### What you have to do
Which lines below fall between the one containing "ubiquitin-protein ligase MIR2" and the one containing "Ishido S et"? Repeat them exactly, counting both of those lines, and add nothing else.

### Dataset records
☆ ☆ ☆

References:
[Goto 1979] Goto, Y.; Shimizu, J.; Okazaki, T.; Shukuya, R. Purification and characterization of cytosol phosphoenolpyruvate carboxykinase from bullfrog (Rana catesbeiana) liver (1979), J. Biochem., 86, 71-78.
[Goto 1980] Goto, Y.; Shimizu, J.; Shukuya, R. Purification and molecular characterization of mitochondrial phosphoenolpyruvate carboxykinase from bullfrog (Rana catesbeiana) liver (1980), J. Biochem., 88, 1239-1249.
[Miyatake 1984] Miyatake, K.; Ito, T.; Kitaoka, S. Subcellular location and some properties of phosphoenolpyruvate carboxykinase (PEPCK) in Euglena gracilis (1984), Agric. Biol. Chem., 48, 2139-2141.
[Pönsgen-Schmidt 1988] Pönsgen-Schmidt, E.; Schneider, T.; Hammer, U.; Betz, A. Comparison of phosphoenolpyruvate-carboxykinase from autotrophically and heterotrophically grown Euglena and its role during dark anaerobiosis (1988), Plant Physiol., 86, 457-462.
[Vial 1995] Vial, M.V.; Oelckers, K.B.; Rojas, M.C.; Simpfendrfer, R.W. Purification, partial kinetic characterization and reactive sulfhydryl groups of the phosphoenolpyruvate carboxykinase from Perumytilus purpuratus adductor muscle (1995), Comp. Biochem. Physiol. B, 112, 451-460.
[Williams 1999] Williams, C.P.; Postic, C.; Robin, D.; Robin, P.; Parrinello, J.; Shelton, K.; Printz, R.L.; Magnuson, M.A.; Granner, D.K.; Forest, C.; Chalkley, R. Isolation and characterization of the mouse cytosolic phosphoenolpyruvate carboxykinase (GTP) gene: evidence for tissue-specific hypersensitive sites (1999), Mol. Cell. Endocrinol., 148, 67-77.
[Johnson 1990] Johnson, W.V.; Kemp, J.R.; Anderson, P.M. Purification and properties of mitochondrial phosphoenolpyruvate carboxykinase from liver of Squalus acanthias (1990), Arch. Biochem. Biophys., 280, 376-382.
[Dhe-Paganon 1994] Dhe-Paganon, S.; Magrath, J.; Abeles, R.H. Mechanism of mevalonate pyrophosphate decarboxylase: evidence for a carbocationic transition state (1994), Biochemistry, 33, 13355-13362.
[Harlocker 1991] Harlocker, S.L.; Kapper, M.A.; Greenwalt, D.E.; Bishop, S.H. Phosphoenolpyruvate carboxykinase from ribbed mussel gill tissue: reactivity with metal ions, kinetics, and action of 3-mercaptopicolinic acid (1991), J. Exp. Zool., 257, 285-298.
[Fukuda 2004] Fukuda, W.; Fukui, T.; Atomi, H.; Imanaka, T. First characterization of an archaeal GTP-dependent phosphoenolpyruvate carboxykinase from the hyperthermophilic archaeon Thermococcus kodakaraensis KOD1 (2004), J. Bacteriol., 186, 4620-4627.
[Beale 2007] Beale, E.G.; Harvey, B.J.; Forest, C. PCK1 and PCK2 as candidate diabetes and obesity genes (2007), Cell Biochem. Biophys., 48, 89-95.
[Hakimi 2007] Hakimi, P.; Yang, J.; Casadesus, G.; Massillon, D.; Tolentino-Silva, F.; Nye, C.K.; Cabrera, M.E.; Hagen, D.R.; Utter, C.B.; Baghdy, Y.; Johnson, D.H.; Wilson, D.L.; Kirwan, J.P.; Kalhan, S.C.; Hanson, R.W. Overexpression of the cytosolic form of phosphoenolpyruvate carboxykinase (GTP) in skeletal muscle repatterns energy metabolism in the mouse (2007), J. Biol. Chem., 282, 32844-32855.
[Le Moullac 2007] Le Moullac, G.; Bacca, H.; Huvet, A.; Moal, J.; Pouvreau, S.; Van Wormhoudt, A. Transcriptional regulation of pyruvate kinase and phosphoenolpyruvate carboxykinase in the adductor muscle of the oyster Crassostrea gigas during prolonged hypoxia (2007), J. Exp. Zool. A, 307, 371-382.
[Castillo 2008] Castillo, D.; Sepulveda, C.; Cardemil, E.; Jabalquinto, A.M. Functional evaluation of serine 252 of Saccharomyces cerevisiae phosphoenolpyruvate carboxykinase (2008), Biochimie, 91, 295-299.
[Yang 2009] Yang, J.; Kong, X.; Martins-Santos, M.E.; Aleman, G.; Chaco, E.; Liu, G.E.; Wu, S.Y.; Samols, D.; Hakimi, P.; Chiang, C.M.; Hanson, R.W. Activation of SIRT1 by resveratrol represses transcription of the gene for the cytosolic form of phosphoenolpyruvate carboxykinase (GTP) by deacetylating hepatic nuclear factor 4alpha (2009), J. Biol. Chem., 284, 27042-27053.
[Asanuma 2010] Asanuma, N.; Kanada, K.; Arai, Y.; Yoshizawa, K.; Ichikawa, T.; Hino, T. Molecular characterization and significance of phosphoenolpyruvate carboxykinase in a ruminal bacterium, Streptococcus bovis (2010), J. Gen. Appl. Microbiol., 56, 121-127.
[Das 2013] Das, B.; Tandon, V.; Saxena, J.K.; Joshi, S.; Singh, A.R. Purification and characterization of phosphoenolpyruvate carboxykinase from Raillietina echinobothrida, a cestode parasite of the domestic fowl (2013), Parasitology, 140, 136-146.
[Lv 2017] Lv, Z.; Qiu, L.; Wang, W.; Liu, Z.; Xue, Z.; Yu, Z.; Song, X.; Chen, H.; Wang, L.; Song, L. A GTP-dependent phosphoenolpyruvate carboxykinase from Crassostrea gigas involved in immune recognition (2017), Dev. Comp. Immunol., 77, 318-329 .
A human signalling or metabolic network element (an asterisk marks a variant)

Definition
MIR2 -| (ICAM1,CD86,MICA,MICB,CLEC2B,IFNGR1)

Steps
(1) MIR2 inhibits (ICAM1,CD86,MICA,MICB,CLEC2B,IFNGR1).

Perturbants
  K21666 (MIR2)  MIR2; KSHV E3 ubiquitin-protein ligase MIR2

Genes
  ICAM1; intercellular adhesion molecule 1 (GeneID 3383)
  CD86; CD86 molecule (GeneID 942)
  MICA; MHC class I polypeptide-related sequence A (GeneID 100507436)
  MICB; MHC class I polypeptide-related sequence B (GeneID 4277)
  CLEC2B; C-type lectin domain family 2 member B (GeneID 9976)
  IFNGR1; interferon gamma receptor 1 (GeneID 3459)

This network is KSHV MIR2 to cell surface molecule-endocytosis.
KEGG network element N00185, Homo sapiens
Type: Pathogen

Network maps
  MHC presentation (cancer) (nt06229)
  Kaposi sarcoma-associated herpesvirus (KSHV) (nt06164)

Pathways
  Kaposi sarcoma-associated herpesvirus infection (hsa05167)

Diseases
  Kaposi sarcoma (H00041)

References
  Ishido S et al. Inhibition of natural killer cell-mediated cytotoxicity by Kaposi's sarcoma-associated herpesvirus K5 protein. Immunity 13:365-74 (2000) doi:10.1016/S1074-7613(00)00036-4
  Coscoy L and Ganem D. A viral protein that selectively downregulates ICAM-1 and B7-2 and modulates T cell costimulation. J Clin Invest 107:1599-606 (2001) doi:10.1172/JCI12432
  Liang C et al. Immune evasion in Kaposi's sarcoma-associated herpes virus associated oncogenesis. Semin Cancer Biol 18:423-36 (2008) doi:10.1016/j.semcancer.2008.09.003
  Thomas M et al. Down-regulation of NKG2D and NKp80 ligands by Kaposi's sarcoma-associated herpesvirus K5 protects against NK cell cytotoxicity. Proc Natl Acad Sci U S A 105:1656-61 (2008) doi:10.1073/pnas.0707883105
  Li Q et al. Downregulation of gamma interferon receptor 1 by Kaposi's sarcoma-associated herpesvirus K3 and K5. J Virol 81:2117-27 (2007) doi:10.1128/JVI.01961-06
Equation: cis-zeatin + UDP-alpha-D-glucose = O-beta-D-glucosyl-cis-zeatin + UDP + H(+)
Participants:
- cis-zeatin: CHEBI:46570; formula C10H13N5O, charge 0; SMILES C/C(=C/CNc1ncnc2[nH]cnc12)CO
- UDP-alpha-D-glucose [UDP-α-D-glucose(2−)]: CHEBI:58885; formula C15H22N2O17P2, charge -2; SMILES O=c1ccn([C@@H]2O[C@H](COP(=O)([O-])OP(=O)([O-])O[C@H]3O[C@H](CO)[C@@H](O)[C@H](O)[C@H]3O)[C@@H](O)[C@H]2O)c(=O)[nH]1
- O-beta-D-glucosyl-cis-zeatin [O-β-D-glucosyl-cis-zeatin]: CHEBI:29043; formula C16H23N5O6, charge 0; SMILES C/C(=C/CNc1ncnc2[nH]cnc12)CO[C@@H]1O[C@H](CO)[C@@H](O)[C@H](O)[C@H]1O
- UDP [UDP(3−)]: CHEBI:58223; formula C9H11N2O12P2, charge -3; SMILES O=c1ccn([C@@H]2O[C@H](COP(=O)([O-])OP(=O)([O-])[O-])[C@@H](O)[C@H]2O)c(=O)[nH]1
- H(+) [hydron]: CHEBI:15378; formula H, charge 1; SMILES [H+]
Reaction SMILES (left to right): C/C(=C/CNC1=C2N=CNC2=NC=N1)CO.O=C1C=CN([C@@H]2O[C@H](COP(=O)([O-])OP(=O)([O-])O[C@H]3O[C@H](CO)[C@@H](O)[C@H](O)[C@H]3O)[C@@H](O)[C@H]2O)C(=O)N1>>C/C(=C/CNC1=C2N=CNC2=NC=N1)CO[C@@H]1O[C@H](CO)[C@@H](O)[C@H](O)[C@H]1O.O=C1C=CN([C@@H]2O[C@H](COP(=O)([O-])OP(=O)([O-])[O-])[C@@H](O)[C@H]2O)C(=O)N1.[H+]
Status: approved, chemically balanced.

Enzymes curated in Swiss-Prot (3 proteins, 2 organisms):
- Zea mays (Maize): CISZOG2 (Q8RXA5; experimental; PMID:12644686); CISZOG1 (Q93XP7; experimental; PMID:11331778)
- Sorghum bicolor (Sorghum) (Sorghum vulgare): SB20O07.14 (Q6JAH0)

Literature: PMID:11331778, PMID:12644686

Enzyme classification: EC 2.4.1.215, cis-zeatin O-beta-D-glucosyltransferase
Gene Ontology function: GO:0050502 cis-zeatin O-beta-D-glucosyltransferase activity
Cross-references: MetaCyc RXN-4735; KEGG R07260
Rhea entry RHEA:20681.
TTNPB
Type: synthetic organic

Targets:
Retinoic acid receptor-α [RARA] (agonist, selective; pIC50 7.4; human; PMID 8264595, 10964567, 7791761, 10637371)
Retinoic acid receptor-β [RARB] (agonist; pIC50 8.0; human; PMID 8264595, 10964567, 7791761, 10637371)
Retinoic acid receptor-γ [RARG] (agonist; pIC50 7.8; human; PMID 8264595, 10964567)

☆ ☆ ☆

### Task solution
  K21666 (MIR2)  MIR2; KSHV E3 ubiquitin-protein ligase MIR2

Genes
  ICAM1; intercellular adhesion molecule 1 (GeneID 3383)
  CD86; CD86 molecule (GeneID 942)
  MICA; MHC class I polypeptide-related sequence A (GeneID 100507436)
  MICB; MHC class I polypeptide-related sequence B (GeneID 4277)
  CLEC2B; C-type lectin domain family 2 member B (GeneID 9976)
  IFNGR1; interferon gamma receptor 1 (GeneID 3459)

This network is KSHV MIR2 to cell surface molecule-endocytosis.
KEGG network element N00185, Homo sapiens
Type: Pathogen

Network maps
  MHC presentation (cancer) (nt06229)
  Kaposi sarcoma-associated herpesvirus (KSHV) (nt06164)

Pathways
  Kaposi sarcoma-associated herpesvirus infection (hsa05167)

Diseases
  Kaposi sarcoma (H00041)

References
  Ishido S et al. Inhibition of natural killer cell-mediated cytotoxicity by Kaposi's sarcoma-associated herpesvirus K5 protein. Immunity 13:365-74 (2000) doi:10.1016/S1074-7613(00)00036-4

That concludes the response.